In one session, a participant who had called herself “AI-resistant” used a framework that asked her to clarify her audience, her desired outcome, and her evaluation criteria before prompting. By the end of the session, she had run multiple successful interactions. What changed was not her ability. It was her ability to articulate what she already knew.
I should be transparent: I teach these frameworks in my workshops. That creates an obvious alignment between my professional work and my argument that frameworks help. Take my conviction accordingly.
But the value I observe is not about better AI output. It is about what happens to the person using the framework. Clarifying your intentions before interacting with AI strengthens the same metacognitive muscles that improve decision-making, communication, and judgment everywhere else. The framework is scaffolding. It is not permanent. But what it builds in the person using it persists after the scaffolding comes down, beyond the allure of shortcuts.
Will Better AI Close the Gap?
The counterargument writes itself: better AI will close the gulf. Models will learn to interpret vague intent the way a good colleague does. The struggle will become unnecessary. Building frameworks around a temporary UX gap is like teaching Boolean search operators in 2005.
This objection is partially right. AI systems already handle ambiguity better than they did eighteen months ago. The gulf is narrowing from the technology side.
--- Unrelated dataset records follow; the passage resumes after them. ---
Storage:
- frozen, for months without loss of activity, enzyme E1; Yersinia pseudotuberculosis [Gonzalez-Porque 1986]
- lyophilized powder: enzyme E3 not stable; Yersinia pseudotuberculosis [Gonzalez-Porque 1986, Gonzalez-Porque 1972]
- lyophilized powder: for months, enzyme E1; Yersinia pseudotuberculosis [Gonzalez-Porque 1986, Gonzalez-Porque 1972]

Cloning:
- gene ascD, sequence analysis and comparisons; Salmonella enterica subsp. enterica serovar Typhimurium [Verma 2016]
- gene rfbH, sequence analysis and comparisons; Salmonella enterica subsp. enterica serovar Gallinarum [Verma 2016]
- sequence analysis and comparisons; Salmonella enterica [Verma 2016]

Purification:
- enzyme E1: using filtration on a Sephadex G-100 column and column chromatography on DEAE-cellulose, enzyme E3: using two filtrations on Sephadex G-100 columns; Yersinia pseudotuberculosis [Pape 1969]
- of cofactor, using streptomycin sulfate precipitation, ammonium sulfate precipitation and dialysis, DEAE-cellulose chromatography, ultrafiltration, Bio Gel P-2 filtration and ion exchange chromatography on Dowex-1; Yersinia pseudotuberculosis [Gonzalez-Porque 1986]
- the first three steps are common to the purification of enzyme E1, enzyme E3 and cofactor, their separation can be accomplished after step 4, step 1: preparation of the crude extract, step 2: streptomycin sulfate precipitation, step 3: ammonium sulfate precipitation and dialysis, step 4: DEAE-cellulose chromatography, step 5: purification of enzyme E1, gel filtration on Sephadex G-100, step 6: second DEAE-cellulose chromatography, step 7: preparative polyacrylamide gel electrophoresis, step 5': purification of enzyme E3, gel filtration on Sephadex G-100, step 6': second DEAE-cellulose chromatography, step 7': third DEAE-cellulose chromatography; Yersinia pseudotuberculosis [Gonzalez-Porque 1986, Gonzalez-Porque 1972]

Application:
- drug development (the enzyme is a drug target); Salmonella enterica subsp. enterica serovar Typhimurium, Salmonella enterica, Salmonella enterica subsp. enterica serovar Gallinarum [Verma 2016]

Names used:
- 2 proteins E1 and E3 are involved but no partial reaction has been observed in the presence of either alone; Salmonella enterica subsp. enterica serovar Typhimurium, Yersinia pseudotuberculosis [Pape 1969]
- ascD; Salmonella enterica subsp. enterica serovar Typhimurium [Verma 2016]
- CDP-6-deoxy-D-xylo-4-hexulose-3-dehydrase; Salmonella enterica subsp. enterica serovar Typhimurium, Salmonella enterica subsp. enterica serovar Gallinarum [Verma 2016]
- More 2 proteins E1 and E3 are involved but no partial reaction has been observed in the presence of either alone; Yersinia pseudotuberculosis [Gonzalez-Porque 1986]
- rfbH; Salmonella enterica subsp. enterica serovar Gallinarum [Verma 2016]

Specific activity (µmol/min/mg):
- 0.11 E1; Yersinia pseudotuberculosis [Gonzalez-Porque 1986]
- 0.32 E3; Yersinia pseudotuberculosis [Gonzalez-Porque 1986]

References:
[Gonzalez-Porque 1986] Gonzalez-Porque, P. Cytidine diphosphate 4-keto-6-deoxy-D-glucose-3-dehydrogenase (1986), Coenzymes and cofactors, Glutathione, Chem. Biochem. Med. Aspects Pt. A (Dolphin D, Poulson R, Avromonic O, eds. ) John Wiley & Sons, New York, 1, 391-419.
[Pape 1969] Pape, H.; Strominger, J.L. Enzymatic synthesis of cytidine diphosphate 3,6-dideoxyhexoses. V. Partial purification of the two protein components required for introduction of the 3-deoxy group (1969), J. Biol. Chem., 244, 3598-3604.
[Gonzalez-Porque 1972] Gonzalez-Porque, P.; Strominger, J.L. Enzymatic synthesis of cytidine diphosphate 3,6-dideoxyhexoses. VI. Purification to homogeneity and some properties of cytidine diphosphate-D-glucose oxidoreductase, enzyme E1 and enzyme E3 (1972), J. Biol. Chem., 247, 6748-6756.
[Verma 2016] Verma, A.; Goel, N.; Laxmi, V.; Rathi, B.; Sharda, S. Elucidating vital drug targets of Salmonella enterica utilizing the bioinformatic approach (2016), J. Pharm. Sci. Res., 8, 71-78 .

But the cognitive value does not depend on the gulf persisting. Even when AI understands you perfectly, you still benefit from understanding yourself. Knowing what you want before you ask for it. Knowing how to evaluate what you receive. Knowing when to override a confident answer. These are not prompting skills. They are thinking skills. They remain valuable whether the tool requires them or not.
The question is whether AI interaction becomes an opportunity to develop these skills or a way to avoid them entirely. The tool can function as either. Which one it becomes is not a technology question. It is an adoption question.
AI as a Mirror for How We Think
AI is not a particularly good mirror. It reflects what you give it, filtered through training data and probability distributions. It cannot tell you what you should want or whether your assumptions are sound.
But it is an unusually honest one. When your prompt produces garbage, the problem is usually that your thinking was vague. When an output surprises you, the surprise often reveals an assumption you didn’t know you held. When you cannot explain why a result is wrong, even though you know it is, you’ve found the exact edge of your tacit knowledge.
These moments are uncomfortable. They are also the most direct glimpse available into how you actually think.
The gap between what you know and what you can say is not a problem AI created. AI made it visible. What you do with that visibility is the choice that will compound.